Requirement:
When a line in the entries below contains the word "proenzyme", copy that line.

[Excerpts from a dataset]
◇ ◇ ◇ ◇

# Phospholipid Biosynthesis CL(17:0cycw7/15:0cycw5/17:0cycw7/14:0) (SMP0121979, PW123287)

Organism: Pseudomonas aeruginosa
Category: Metabolite Pathway / Metabolic
Propagated by homology from SMP0001669

## Description
Phospholipids are membrane components in P. aeruginosa. All phospholipids contain sn-glycerol-3-phosphate esterified with fatty acids at the sn-1 and sn-2 positions. The reaction starts from a glycerone phosphate (dihydroxyacetone phosphate) produced in glycolysis. The glycerone phosphate is transformed into an sn-glycerol 3-phosphate (glycerol 3 phosphate) by NADPH-driven glycerol-3-phosphate dehydrogenase. sn-Glycerol 3-phosphate is transformed to a 1-acyl-sn-glycerol 3-phosphate (lysophosphatidic acid). This can be achieved by an sn-glycerol-3-phosphate acyltransferase that interacts either with a long-chain acyl-CoA or with an acyl-[acp]. The 1-acyl-sn-glycerol 3-phosphate is transformed into a 1,2-diacyl-sn-glycerol 3-phosphate (phosphatidic acid) through a 1-acylglycerol-3-phosphate O-acyltransferase. This compound is then converted into a CPD-diacylglycerol through a CTP phosphatidate cytididyltransferase. CPD-diacylglycerol can be transformed either into an L-1-phosphatidylserine or an L-1-phosphatidylglycerol-phosphate through a phosphatidylserine synthase or a phosphatidylglycerophosphate synthase, respectively. The L-1-phosphatidylserine transforms into L-1-phosphatidylethanolamine through a phosphatidylserine decarboxylase. On the other hand, L-1-phosphatidylglycerol-phosphate gets transformed into an L-1-phosphatidyl-glycerol through a phosphatidylglycerophosphatase. These 2 products combine to produce a cardiolipin and an ethanolamine. The L-1 phosphatidyl-glycerol can also interact with cardiolipin synthase resulting in a glycerol and a cardiolipin.

## Reactions and transport
1. Dihydroxyacetone phosphate + Hydrogen Ion + NADPH => NADP + Glycerol 3-phosphate; enzyme: glycerol-3-phosphate dehydrogenase (aerobic); EC 1.1.1.94
2. CDP-DG(17:0cycw7/14:0) + Glycerol 3-phosphate => Cytidine monophosphate + Hydrogen Ion + PGP(17:0cycw7/14:0); EC 2.7.8.5
3. Water + PGP(17:0cycw7/14:0) => PG(17:0cycw7/14:0) + Phosphate; enzyme: phosphatidylglycerophosphatase
4. PG(17:0cycw7/14:0) + PG(17:0cycw7/15:0cycw5) => Glycerol + CL(17:0cycw7/15:0cycw5/17:0cycw7/14:0); enzyme: cardiolipin synthase (clsA); EC 2.7.8.-
5. 9,10-Methylenehexadecanoyl-CoA + Glycerol 3-phosphate => Coenzyme A + LPA(17:0cycw7/0:0); enzyme: Glycerol-3-phosphate acyltransferase (plsB)
6. LPA(17:0cycw7/0:0) + 9,10-Methylenetetradecanoyl-CoA => Coenzyme A + PA(17:0cycw7/15:0cycw5)
7. Cytidine triphosphate + Hydrogen Ion + PA(17:0cycw7/15:0cycw5) => CDP-DG(17:0cycw7/15:0cycw5) + Pyrophosphate
8. L-Serine + CDP-DG(17:0cycw7/15:0cycw5) => Cytidine monophosphate + Hydrogen Ion + PS(17:0cycw7/15:0cycw5)
9. Hydrogen Ion + PS(17:0cycw7/15:0cycw5) => Carbon dioxide + PE(17:0cycw7/15:0cycw5); enzyme: Phosphatidylserine decarboxylase proenzyme (psd)
10. PG(17:0cycw7/14:0) + PE(17:0cycw7/15:0cycw5) => Ethanolamine + CL(17:0cycw7/15:0cycw5/17:0cycw7/14:0)
11. LPA(17:0cycw7/0:0) + acyl-[acp] => a holo-[acyl-carrier protein] + PA(17:0cycw7/15:0cycw5); EC 2.3.1.51
12. acyl-[acp] + Glycerol 3-phosphate => LPA(17:0cycw7/0:0) + a holo-[acyl-carrier protein]; enzyme: Glycerol-3-phosphate acyltransferase (plsB); EC 2.3.1.15

## Linked pathways
Glycolysis and Pyruvate Dehydrogenase (SMP0000807) via Dihydroxyacetone phosphate

## Proteins
Cardiolipin synthase A (clsA, B7V5T6); acyl-[acp]; Phosphatidylserine decarboxylase proenzyme (psd, A6VD70); Glycerol-3-phosphate acyltransferase (plsB, B7V2U0)

## Metabolites
9,10-Methylenehexadecanoyl-CoA; 9,10-Methylenetetradecanoyl-CoA; CDP-DG(17:0cycw7/14:0); CDP-DG(17:0cycw7/15:0cycw5); CL(17:0cycw7/15:0cycw5/17:0cycw7/14:0); Carbon dioxide; Coenzyme A; Cytidine monophosphate; Cytidine triphosphate; Dihydroxyacetone phosphate; Ethanolamine; Glycerol; Glycerol 3-phosphate; Hydrogen Ion; L-Serine; LPA(17:0cycw7/0:0); NADP; NADPH; PA(17:0cycw7/15:0cycw5); PE(17:0cycw7/15:0cycw5); PG(17:0cycw7/14:0); PG(17:0cycw7/15:0cycw5); PGP(17:0cycw7/14:0); PS(17:0cycw7/15:0cycw5); Phosphate; Pyrophosphate; Water; a holo-[acyl-carrier protein]

## References
PMID 17038190, PMID 28767643, PMID 8654980, PMID 10984043, PMID 19047519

◇ ◇ ◇ ◇

Exercise solution:
9. Hydrogen Ion + PS(17:0cycw7/15:0cycw5) => Carbon dioxide + PE(17:0cycw7/15:0cycw5); enzyme: Phosphatidylserine decarboxylase proenzyme (psd)
Cardiolipin synthase A (clsA, B7V5T6); acyl-[acp]; Phosphatidylserine decarboxylase proenzyme (psd, A6VD70); Glycerol-3-phosphate acyltransferase (plsB, B7V2U0)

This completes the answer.